La oferta de las sirenas parecía, como estaba previsto, una tremenda tentación, muy adecuada para alguien tan curioso, tan ávido de saber, y además venía reforzada por un fuerte elemento narcisista, puesto que le iban a contar su propia gloria, ya que las astutas sirenas mencionaban en primer término sus ya muy celebradas hazañas en Troya y acaso también podrían cantarle glorias futuras, y por descontado informarle con todo lujo de detalles sobre la situación en Ítaca y la suerte de sus compañeros (que en parte ya conocía por el viaje al Hades). Pero la hospitalidad de las sirenas suponía perder el regreso, para siempre vegetar a su vera, condenado a sobrevivir solo en ese canto voluptuoso, sin esfuerzo alguno; cuando Ulises anhelaba no solo el happy end de su vida en Ítaca, sino el referir él mismo sus duras empresas y los encuentros inauditos de su peregrinaje. Le fue, con todo, dificilísimo superar en su momento el hechizo del inmenso placer que latía en la voz de las sirenas, y solo lo logró gracias a los avisos de Circe, a la postre la hechicera amiga, maga amante y protectora decisiva del navegante.

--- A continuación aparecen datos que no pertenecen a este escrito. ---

- Thiazolidines analog inhibits the reaction [Carrageenan results in increased expression of TNF protein] (PMID 24412305)
- Dexamethasone inhibits the reaction [Carrageenan results in increased expression of VCAM1 mRNA] (PMID 27803785)
- Fluvoxamine inhibits the reaction [Carrageenan results in increased expression of VCAM1 mRNA] (PMID 27803785)

Effects on cell and tissue processes:
- adelmidrol inhibits the reaction [Carrageenan results in increased angiogenesis], in Tissues (PMID 18429935)
- adelmidrol inhibits the reaction [[Carrageenan results in increased angiogenesis] which results in increased expression of PECAM1 protein], in Tissues (PMID 18429935)
- adelmidrol inhibits the reaction [[Carrageenan results in increased angiogenesis] which results in increased hemoglobin biosynthetic process], in Tissues (PMID 18429935)
- Carrageenan results in increased angiogenesis, in Tissues (PMID 18429935)
- [Carrageenan results in increased angiogenesis] which results in increased expression of PECAM1 protein, in Tissues (PMID 18429935)
- [Carrageenan results in increased angiogenesis] which results in increased hemoglobin biosynthetic process, in Tissues (PMID 18429935)
- Carrageenan results in increased cell-cell adhesion, in Mesentery, Blood Vessels (PMID 28559105)
Compound: Juvenile hormone II acid
KEGG compound C04834
Also called: (2E,6E)-(10R,11S)-10,11-Epoxy-3,7,11-trimethyltrideca-2,6-dienoic acid; (2E,6E)-(10R,11S)-10,11-Epoxy-3,7,11-trimethyltrideca-2,6-dienoate; (2E,6E)-10,11-Epoxy-3,7,11-trimethyltridecadienoic acid

## Properties
  Formula: C16H26O3
  Exact mass: 266.1882
  Mol weight: 266.38

## Reactions
  Juvenile hormone II + H2O <=> Juvenile hormone II acid + Methanol (R04608, EC 3.1.1.59)

## Classification
  Lipids > FA  Fatty acyls > FA01 Fatty Acids and Conjugates > FA0107 Epoxy fatty acids

## Cross-references
  PubChem: 7395
  ChEBI: 15580 188206
  LIPIDMAPS: LMFA01070019
  J-GLOBAL: J2.754.804K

Pero además conviene no olvidar que las sirenas eran oscuras y taimadas rivales de las musas. También ellas, como las musas, hijas divinas de Zeus y de Mnemósyne, la memoria, se jactan de saberlo todo, pero mientras estas transmiten sus noticias a los aedos, que a su vez las comunican a la comunidad mediante sus poemas, las dos sirenas están apartadas y cantan, engañosamente, para atrapar a sus oyentes y dejarlos atónitos y embelesados en el olvido de sus tareas. Una vez más recordemos que todo su encanto reside en la melodía y la promesa de un placer intenso que envuelve en su hechizo al oyente. “Las sirenas homéricas son musas pervertidas”, como escribió Ch. Segal.121
Mientras que las musas son la fuente de la poesía épica y transmiten a otros el saber del pasado y del más allá, las aisladas sirenas son, ante todo, seductoras cantantes que ofrecen al oyente un placer inagotable –y, por eso, paralizante y mortífero. ¿Pero, por otra parte, quién garantiza que cuenten la verdad? Aunque ellas le digan a Ulises que quien se aleja después de oírlas se va mucho más sabio, nunca nadie se ha alejado de ellas con vida después de escuchar sus cantos. Ulises sería, pues, el único testigo superviviente de sus cantos, pero advirtamos que él solo pudo escuchar el anuncio prometedor, y acaso un proemio, de esa inagotable canción de las sirenas, porque a fuerza de remos su barco se va alejando y dejando atrás esas voces que se diluyen –“la voz y la canción”, dice el texto– en la distancia. En el encuentro con los argonautas, en cambio, la resonante lira y la potente y mágica voz de Orfeo aplasta y oscurece la llamada melódica y distante de las sirenas. Tampoco ellos supieron, en definitiva, qué decían las sirenas.